Zhang Yiwei, Stirnemann Guillaume, Hynes James T, Laage Damien
PASTEUR, Department of Chemistry, École normale supérieure, PSL University, Sorbonne Université, CNRS, 75005 Paris, France.
Phys Chem Chem Phys. 2020 May 21;22(19):10581-10591. doi: 10.1039/d0cp00359j. Epub 2020 Mar 9.

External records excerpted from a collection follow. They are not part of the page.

Pathway: Ribosome - Pseudofrankia inefficax
KEGG pathway fri03010
Organism: Pseudofrankia inefficax (Prokaryotes > Bacteria > Actinomycetota > Pseudofrankia)
Class: Genetic Information Processing > Translation

Genes:
* FraEuI1c_4907: RNA binding S1 domain protein [K02945]
* FraEuI1c_1080: ribosomal protein S2 [K02967]
* FraEuI1c_6221: ribosomal protein S3 [K02982]
* FraEuI1c_6200: ribosomal protein S4 [K02986]
* FraEuI1c_6210: ribosomal protein S5 [K02988]
* FraEuI1c_7166: ribosomal protein S6 [K02990]
* FraEuI1c_6231: ribosomal protein S7 [K02992]
* FraEuI1c_6213: ribosomal protein S8 [K02994]
* FraEuI1c_6194: ribosomal protein S9 [K02996]
* FraEuI1c_6228: ribosomal protein S10 [K02946]
* FraEuI1c_6201: 30S ribosomal protein S11 [K02948]
* FraEuI1c_6232: ribosomal protein S12 [K02950]
* FraEuI1c_6202: 30S ribosomal protein S13 [K02952]
* FraEuI1c_6214: ribosomal protein S14 [K02954]
* FraEuI1c_1108: ribosomal protein S15 [K02956]
* FraEuI1c_1067: ribosomal protein S16 [K02959]
* FraEuI1c_6218: 30S ribosomal protein S17 [K02961]
* FraEuI1c_7164: ribosomal protein S18 [K02963]
* FraEuI1c_6223: ribosomal protein S19 [K02965]
* FraEuI1c_2195: ribosomal protein S20 [K02968]
* FraEuI1c_6238: ribosomal protein L1 [K02863]
* FraEuI1c_6224: ribosomal protein L2 [K02886]
* FraEuI1c_6227: 50S ribosomal protein L3 [K02906]
* FraEuI1c_6226: ribosomal protein L4/L1e [K02926]
* FraEuI1c_6215: 50S ribosomal protein L5 [K02931]
* FraEuI1c_6212: ribosomal protein L6 [K02933]
* FraEuI1c_6236: ribosomal protein L7/L12 [K02935]
* FraEuI1c_7163: ribosomal protein L9 [K02939]
* FraEuI1c_6237: ribosomal protein L10 [K02864]
* FraEuI1c_6239: ribosomal protein L11 [K02867]
* FraEuI1c_6195: ribosomal protein L13 [K02871]
* FraEuI1c_6217: ribosomal protein L14 [K02874]
* FraEuI1c_6208: ribosomal protein L15 [K02876]
* FraEuI1c_6220: ribosomal protein L16 [K02878]
* FraEuI1c_6198: ribosomal protein L17 [K02879]
* FraEuI1c_6211: ribosomal protein L18 [K02881]
* FraEuI1c_1071: ribosomal protein L19 [K02884]
* FraEuI1c_1703: ribosomal protein L20 [K02887]
* FraEuI1c_1966: ribosomal protein L21 [K02888]
* FraEuI1c_6222: ribosomal protein L22 [K02890]
* FraEuI1c_6225: Ribosomal protein L25/L23 [K02892]
* FraEuI1c_6216: ribosomal protein L24 [K02895]
* FraEuI1c_0623: ribosomal 5S rRNA E-loop binding protein Ctc/L25/TL5 [K02897]
* FraEuI1c_1967: ribosomal protein L27 [K02899]
* FraEuI1c_1051: ribosomal protein L28 [K02902]
* FraEuI1c_6219: ribosomal protein L29 [K02904]
* FraEuI1c_6209: ribosomal protein L30 [K02907]
* FraEuI1c_0927: ribosomal protein L31 [K02909]
* FraEuI1c_1056: ribosomal protein L32 [K02911]
* FraEuI1c_6244: ribosomal protein L33 [K02913]
* FraEuI1c_7207: ribosomal protein L34 [K02914]
* FraEuI1c_1702: ribosomal protein L35 [K02916]
* FraEuI1c_6203: ribosomal protein L36 [K02919]
* FraEuI1c_R0015: 16S ribosomal RNA [K01977]
* FraEuI1c_R0022: 16S ribosomal RNA [K01977]
* FraEuI1c_R0038: 16S ribosomal RNA [K01977]
* FraEuI1c_R0016: 23S ribosomal RNA [K01980]
* FraEuI1c_R0023: 23S ribosomal RNA [K01980]
* FraEuI1c_R0037: 23S ribosomal RNA [K01980]
* FraEuI1c_R0017: 5S ribosomal RNA [K01985]
* FraEuI1c_R0036: 5S ribosomal RNA [K01985]
* FraEuI1c_R0024: 5S ribosomal RNA [K01985]
- D-4'-Phosphopantothenate + CTP + L-Cysteine → N-((R)-4-Phosphopantothenoyl)-L-cysteine + CMP + H+ + Diphosphate in the cytosol. Phosphopantothenate-cysteine ligase (EC 6.3.2.5), encoded by WP_087358925.1.
- N-((R)-4-Phosphopantothenoyl)-L-cysteine + H+ → CO2 + Pantetheine 4'-phosphate in the cytosol. Phosphopantothenoylcysteine decarboxylase (EC 4.1.1.36), encoded by WP_087358925.1.
- ATP + H+ + Pantetheine 4'-phosphate → Dephospho-CoA + Diphosphate in the cytosol. Pantetheine-phosphate adenylyltransferase (EC 2.7.7.3), encoded by WP_087357496.1.
- ATP + Dephospho-CoA → ADP + Coenzyme A + H+ in the cytosol. Dephospho-CoA kinase (EC 2.7.1.24), encoded by WP_087357136.1 or WP_087357210.1.
- ATP + Riboflavin → ADP + FMN + H+ in the cytosol. Riboflavin kinase (EC 2.7.1.26), encoded by WP_087357855.1 or WP_087359555.1.
- ATP + FMN + H+ → Flavin adenine dinucleotide oxidized + Diphosphate in the cytosol. FMN adenylyltransferase (EC 2.7.7.2), encoded by WP_087357855.1.
- FMN + H+ + Nicotinamide adenine dinucleotide - reduced → Reduced FMN + Nicotinamide adenine dinucleotide in the cytosol. FMN reductase (EC 1.5.1.42), encoded by WP_087360332.1.
- 5'-Deoxyadenosine + H2O → 5'-deoxyribose + Adenine in the cytosol. 5'-deoxyadenosine nuclosidase, encoded by WP_087360047.1.
- [2Fe-2S] iron-sulfur cluster + S-Adenosyl-L-methionine + Dethiobiotin → [2Fe-1S] desulfurated iron-sulfur cluster + Biotin + 5'-Deoxyadenosine + H+ + L-Methionine in the cytosol. Biotin synthase, no gene assigned.
- [2Fe-1S] desulfurated iron-sulfur cluster + IscS with bound sulfur + IscU scaffold protein → 4 H+ + IscS sulfur acceptor protein + IscU with bound [2Fe-2S] cluster in the cytosol. ISC [2Fe-2S] regeneration, encoded by WP_087357388.1 and WP_087359610.1.
- L-Cysteine + IscS sulfur acceptor protein → L-Alanine + IscS with bound sulfur in the cytosol. ISC Cysteine desulfuration, encoded by WP_087357388.1.
- 4 H+ + IscU with bound [2Fe-2S] cluster → [2Fe-2S] iron-sulfur cluster + IscU scaffold protein in the cytosol. ISC [2Fe-2S] Transfer, no gene assigned.
- H2O + Pyridoxine 5'-phosphate → Phosphate + Pyridoxine in the cytosol. Pyridoxine 5-phosphate phosphatase (EC 3.1.3.74), encoded by WP_087360518.1.
- ATP + Pyridoxine → ADP + H+ + Pyridoxine 5'-phosphate in the cytosol. Pyridoxine kinase (EC 2.7.1.35), no gene assigned.
- ATP + Pyridoxal → ADP + H+ + Pyridoxal 5'-phosphate in the cytosol. Pyridoxal kinase (EC 2.7.1.35), no gene assigned.
- H2O + Pyridoxal 5'-phosphate → Phosphate + Pyridoxal in the cytosol. Pyridoxal 5-phosphate phosphatase (EC 3.1.3.74), encoded by WP_087357107.1 or WP_087357174.1 or WP_087357616.1 or WP_087358344.1 or WP_087359510.1 or WP_087360518.1 or WP_087360568.1.
Polyamine metabolism > polyamine degradation > copper-containing amine oxidase (CuAO)
Oropetium thomaeum, MapMan bin assignment (PLAZA 5.0)

Identifier: 8.5.1
Parent terms: is a Polyamine metabolism > polyamine degradation

Genes assigned to this bin (3):
- Ot_Chr7_g16601
- Ot_Chr6_g26305
- Ot_Chr7_gn37643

The reorientation dynamics of water at electrified graphene interfaces was recently shown [J. Phys. Chem. Lett., 2020, 11, 624-631] to exhibit a surprising and strongly asymmetric behavior: positive electrode potentials slow down interfacial water reorientation, while for increasingly negative potentials water dynamics first accelerates before reaching an extremum and then being retarded for larger potentials. Here we use classical molecular dynamics simulations to determine the molecular mechanisms governing water dynamics at electrified interfaces. We show that changes in water reorientation dynamics with electrode potential arise from the electrified interfaces' impacts on water hydrogen-bond jump exchanges, and can be quantitatively described by the extended jump model. Finally, our simulations indicate that no significant dynamical heterogeneity occurs within the water interfacial layer next to the weakly interacting graphene electrode.

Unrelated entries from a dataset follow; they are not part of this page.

14. Palmitoyl-lipoteichoic acid synthesis n=24 linked glucose substituted (TECA2S160)
   Palmitoyllipoteichoic acid (n=24), linked, unsubstituted + 24 UDPglucose <-> 24 H+ + Palmitoyllipoteichoic acid (n=24), linked, glucose substituted + 24 UDP  (cytoplasm)
   Genes: ERR2221287.contigs.RAST.CDS.753
   MetaNetX MNXR80534

15. Stearoyl-lipoteichoic acsd synthesis n=24 linked glucose substituted (TECA2S180)
   Stearoyllipoteichoic acid (n=24), linked, unsubstituted + 24 UDPglucose <-> 24 H+ + Stearoyllipoteichoic acid (n=24), linked, glucose substituted + 24 UDP  (cytoplasm)
   Genes: ERR2221287.contigs.RAST.CDS.753
   MetaNetX MNXR80536

16. Anteisopentadecanoyl-lipoteichoic acid synthesis n=24 linked glucose substituted (TECA2SAI15)
   Anteisopentadecanoyllipoteichoic acid (n=24), linked, unsubstituted + 24 UDPglucose <-> Anteisopentadecanoyllipoteichoic acid (n=24), linked, glucose substituted + 24 H+ + 24 UDP  (cytoplasm)
   Genes: ERR2221287.contigs.RAST.CDS.753
   MetaNetX MNXR80541

17. Anteisoheptadecanoyl-lipoteichoic acid synthesis n=24 linked glucose substituted (TECA2SAI17)
   Anteisoheptadecanoyllipoteichoic acid (n=24), linked, unsubstituted + 24 UDPglucose <-> Anteisoheptadecanoyllipoteichoic acid (n=24), linked, glucose substituted + 24 H+ + 24 UDP  (cytoplasm)
   Genes: ERR2221287.contigs.RAST.CDS.753
   MetaNetX MNXR80538

18. Isotetradecanoyl-lipoteichoic acid synthesis n=24 linked glucose substituted (TECA2SI14)
   Isotetradecanoyllipoteichoic acid (n=24), linked, unsubstituted + 24 UDPglucose <-> 24 H+ + Isotetradecanoyllipoteichoic acid (n=24), linked, glucose substituted + 24 UDP  (cytoplasm)
   Genes: ERR2221287.contigs.RAST.CDS.753
   MetaNetX MNXR80539

19. Isopentadecanoyl-lipoteichoic acid synthesis n=24 linked glucose substituted (TECA2SI15)
   Isopentadecanoyllipoteichoic acid (n=24), linked, unsubstituted + 24 UDPglucose <-> 24 H+ + Isopentadecanoyllipoteichoic acid (n=24), linked, glucose substituted + 24 UDP  (cytoplasm)
   Genes: ERR2221287.contigs.RAST.CDS.753
   MetaNetX MNXR80540

20. Isohexadecanoyl-lipoteichoic acid synthesis n=24 linked glucose substituted (TECA2SI16)
   Isohexadecanoyllipoteichoic acid (n=24), linked, unsubstituted + 24 UDPglucose <-> 24 H+ + Isohexadecanoyllipoteichoic acid (n=24), linked, glucose substituted + 24 UDP  (cytoplasm)
   Genes: ERR2221287.contigs.RAST.CDS.753
   MetaNetX MNXR80542

21. Isoheptadecanoyl-lipoteichoic acid synthesis n=24 linked glucose substituted (TECA2SI17)
   Isoheptadecanoyllipoteichoic acid (n=24), linked, unsubstituted + 24 UDPglucose <-> 24 H+ + Isoheptadecanoyllipoteichoic acid (n=24), linked, glucose substituted + 24 UDP  (cytoplasm)
   Genes: ERR2221287.contigs.RAST.CDS.753
   MetaNetX MNXR80537

22. myristoyl-lipoteichoic acid synthesis (n=24), linked, N-acetylglucosamine substituted (TECA5S140), EC 2.7.8.-
   Myristoyllipoteichoic acid (n=24), linked, unsubstituted + 24 UDP-N-acetyl-alpha-D-glucosamine(2-) <-> 24 H+ + Myristoyllipoteichoic acid (n=24), linked, N-acetyl-D-glucosamine + 24 UDP  (cytoplasm)
   Genes: ERR2221287.contigs.RAST.CDS.2562
   MetaNetX MNXR67455

23. palmitoyl-lipoteichoic acid synthesis (n=24), linked, N-acetylglucosamine substituted (TECA5S160), EC 2.7.8.-
   Palmitoyllipoteichoic acid (n=24), linked, unsubstituted + 24 UDP-N-acetyl-alpha-D-glucosamine(2-) <-> 24 H+ + Palmitoyllipoteichoic acid (n=24), linked, N-acetyl-D-glucosamine + 24 UDP  (cytoplasm)
   Genes: ERR2221287.contigs.RAST.CDS.2562
   MetaNetX MNXR67454

24. stearoyl-lipoteichoic acid synthesis (n=24), linked, N-acetylglucosamine substituted (TECA5S180), EC 2.7.8.-
   Stearoyllipoteichoic acid (n=24), linked, unsubstituted + 24 UDP-N-acetyl-alpha-D-glucosamine(2-) <-> 24 H+ + Stearoyllipoteichoic acid (n=24), linked, N-acetyl-D-glucosamine + 24 UDP  (cytoplasm)
   Genes: ERR2221287.contigs.RAST.CDS.2562
   MetaNetX MNXR67456

25. anteisopentadecanoyl-lipoteichoic acid synthesis (n=24), linked, N-acetylglucosamine substituted (TECA5SAI15), EC 2.7.8.-
   Anteisopentadecanoyllipoteichoic acid (n=24), linked, unsubstituted + 24 UDP-N-acetyl-alpha-D-glucosamine(2-) <-> Anteisopentadecanoyllipoteichoic acid (n=24), linked, N-acetyl-D-glucosamine + 24 H+ + 24 UDP  (cytoplasm)
   Genes: ERR2221287.contigs.RAST.CDS.2562
   MetaNetX MNXR67461

26. anteisoheptadecanoyl-lipoteichoic acid synthesis (n=24), linked, N-acetylglucosamine substituted (TECA5SAI17), EC 2.7.8.-
   Anteisoheptadecanoyllipoteichoic acid (n=24), linked, unsubstituted + 24 UDP-N-acetyl-alpha-D-glucosamine(2-) <-> Anteisoheptadecanoyllipoteichoic acid (n=24), linked, N-acetyl-D-glucosamine + 24 H+ + 24 UDP  (cytoplasm)
   Genes: ERR2221287.contigs.RAST.CDS.2562
   MetaNetX MNXR67458

27. isotetradecanoyl-lipoteichoic acid synthesis (n=24), linked, N-acetylglucosamine substituted (TECA5SI14), EC 2.7.8.-
   Isotetradecanoyllipoteichoic acid (n=24), linked, unsubstituted + 24 UDP-N-acetyl-alpha-D-glucosamine(2-) <-> 24 H+ + Isotetradecanoyllipoteichoic acid (n=24), linked, N-acetyl-D-glucosamine + 24 UDP  (cytoplasm)
   Genes: ERR2221287.contigs.RAST.CDS.2562
   MetaNetX MNXR67459

28. isopentadecanoyl-lipoteichoic acid synthesis (n=24), linked, N-acetylglucosamine substituted (TECA5SI15), EC 2.7.8.-
   Isopentadecanoyllipoteichoic acid (n=24), linked, unsubstituted + 24 UDP-N-acetyl-alpha-D-glucosamine(2-) <-> 24 H+ + Isopentadecanoyllipoteichoic acid (n=24), linked, N-acetyl-D-glucosamine + 24 UDP  (cytoplasm)
   Genes: ERR2221287.contigs.RAST.CDS.2562
   MetaNetX MNXR67460

29. isohexadecanoyl-lipoteichoic acid synthesis (n=24), linked, N-acetylglucosamine substituted (TECA5SI16), EC 2.7.8.-
   Isohexadecanoyllipoteichoic acid (n=24), linked, unsubstituted + 24 UDP-N-acetyl-alpha-D-glucosamine(2-) <-> 24 H+ + Isohexadecanoyllipoteichoic acid (n=24), linked, N-acetyl-D-glucosamine + 24 UDP  (cytoplasm)
   Genes: ERR2221287.contigs.RAST.CDS.2562
   MetaNetX MNXR67462

30. isoheptadecanoyl-lipoteichoic acid synthesis (n=24), linked, N-acetylglucosamine substituted (TECA5SI17), EC 2.7.8.-
   Isoheptadecanoyllipoteichoic acid (n=24), linked, unsubstituted + 24 UDP-N-acetyl-alpha-D-glucosamine(2-) <-> 24 H+ + Isoheptadecanoyllipoteichoic acid (n=24), linked, N-acetyl-D-glucosamine + 24 UDP  (cytoplasm)
   Genes: ERR2221287.contigs.RAST.CDS.2562
   MetaNetX MNXR67457

31. UDP-N-acetylenolpyruvoylglucosamine reductase (UAPGR), EC 1.1.1.158
   H+ + NADPH + UDP-N-acetyl-3-O-(1-carboxyvinyl)-D-glucosamine -> NADP+ + UDP-N-acetylmuramate  (cytoplasm)
   Genes: ERR2221287.contigs.RAST.CDS.1291
   MetaNetX MNXR55988

32. UDP-N-acetylmuramoyl-L-alanine synthetase (UAMAS), EC 6.3.2.8
   L-alanine + ATP + UDP-N-acetylmuramate -> ADP + H+ + phosphate + UDP-N-acetylmuramoyl-L-alanine  (cytoplasm)
   Genes: ERR2221287.contigs.RAST.CDS.1533
   MetaNetX MNXR55986

33. UDP-N-acetylmuramoyl-L-alanyl-D-glutamate synthetase (UAMAGS), EC 6.3.2.9
   ATP + D-Glutamate + UDP-N-acetylmuramoyl-L-alanine -> ADP + H+ + phosphate + UDP-N-acetylmuramoyl-L-alanyl-D-glutamate  (cytoplasm)
   Genes: ERR2221287.contigs.RAST.CDS.1530
   MetaNetX MNXR5205

34. UDP-N-acetylmuramoyl-L-alanyl-D-glutamyl-meso-2,6-diaminopimelate synthetase (UAAGDS), EC 6.3.2.13
   meso-2,6-Diaminoheptanedioate + ATP + UDP-N-acetylmuramoyl-L-alanyl-D-glutamate -> ADP + H+ + phosphate + UDP-N-acetylmuramoyl-L-alanyl-D-gamma-glutamyl-meso-2,6-diaminopimelate  (cytoplasm)
   Genes: ERR2221287.contigs.RAST.CDS.1527
   MetaNetX MNXR5186

35. UDP-N-acetylmuramoyl-L-alanyl-D-glutamyl-meso-2,6-diaminopimeloyl-D-alanyl-D-alanine synthetase (UGMDDS), EC 6.3.2.15
   D-Alanyl-D-alanine + ATP + UDP-N-acetylmuramoyl-L-alanyl-D-gamma-glutamyl-meso-2,6-diaminopimelate -> ADP + H+ + phosphate + UDP-N-acetylmuramoyl-L-alanyl-D-glutamyl-meso-2,6-diaminopimeloyl-D-alanyl-D-alanine  (cytoplasm)
   MetaNetX MNXR5251

36. phospho-N-acetylmuramoyl-pentapeptide-transferase (meso-2,6-diaminopimelate) (PAPPT3), EC 2.7.8.13
   Undecaprenyl phosphate + UDP-N-acetylmuramoyl-L-alanyl-D-glutamyl-meso-2,6-diaminopimeloyl-D-alanyl-D-alanine -> Undecaprenyl-diphospho-N-acetylmuramoyl-L-alanyl-D-glutamyl-meso-2,6-diaminopimeloyl-D-alanyl-D-alanine + UMP  (cytoplasm)
   Genes: ERR2221287.contigs.RAST.CDS.1529
   MetaNetX MNXR4101

37. UDP-N-acetylglucosamine-N-acetylmuramyl-(pentapeptide)pyrophosphoryl-undecaprenol N-acetylglucosamine transferase (UAGPT3), EC 2.4.1.227
   UDP-N-acetyl-alpha-D-glucosamine(2-) + Undecaprenyl-diphospho-N-acetylmuramoyl-L-alanyl-D-glutamyl-meso-2,6-diaminopimeloyl-D-alanyl-D-alanine -> H+ + Undecaprenyl-diphospho-N-acetylmuramoyl-(N-acetylglucosamine)-L-ala-D-glu-meso-2,6-diaminopimeloyl-D-ala-D-ala + UDP  (cytoplasm)
   Genes: ERR2221287.contigs.RAST.CDS.1532
   MetaNetX MNXR55985

38. glutamine synthetase (uaagmda) (GLNSP3), EC 6.3.1.2
   ATP + Ammonium + Undecaprenyl-diphospho-N-acetylmuramoyl-(N-acetylglucosamine)-L-ala-D-glu-meso-2,6-diaminopimeloyl-D-ala-D-ala -> ADP + H+ + phosphate + Undecaprenyl-diphospho-N-acetylmuramoyl-(N-acetylglucosamine)-L-alanyl-D-glutaminyl-meso-2,6-diaminopimeloyl-D-alanyl-D-alanine  (cytoplasm)
   Genes: ERR2221287.contigs.RAST.CDS.460
   MetaNetX MNXR83021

最近的研究表明[《物理化学快报》,2020年,11卷,624 - 631页],在带电石墨烯界面处,水的重新取向动力学表现出令人惊讶且强烈不对称的行为:正电极电位会减缓界面水的重新取向,而对于越来越负的电位,水的动力学首先加速,在达到极值后,对于更大的电位则会受到抑制。在这里,我们使用经典分子动力学模拟来确定控制带电界面处水动力学的分子机制。我们表明,水的重新取向动力学随电极电位的变化源于带电界面对水氢键跳跃交换的影响,并且可以通过扩展跳跃模型进行定量描述。最后,我们的模拟表明,在与弱相互作用的石墨烯电极相邻的水界面层内,不会发生明显的动力学不均匀性。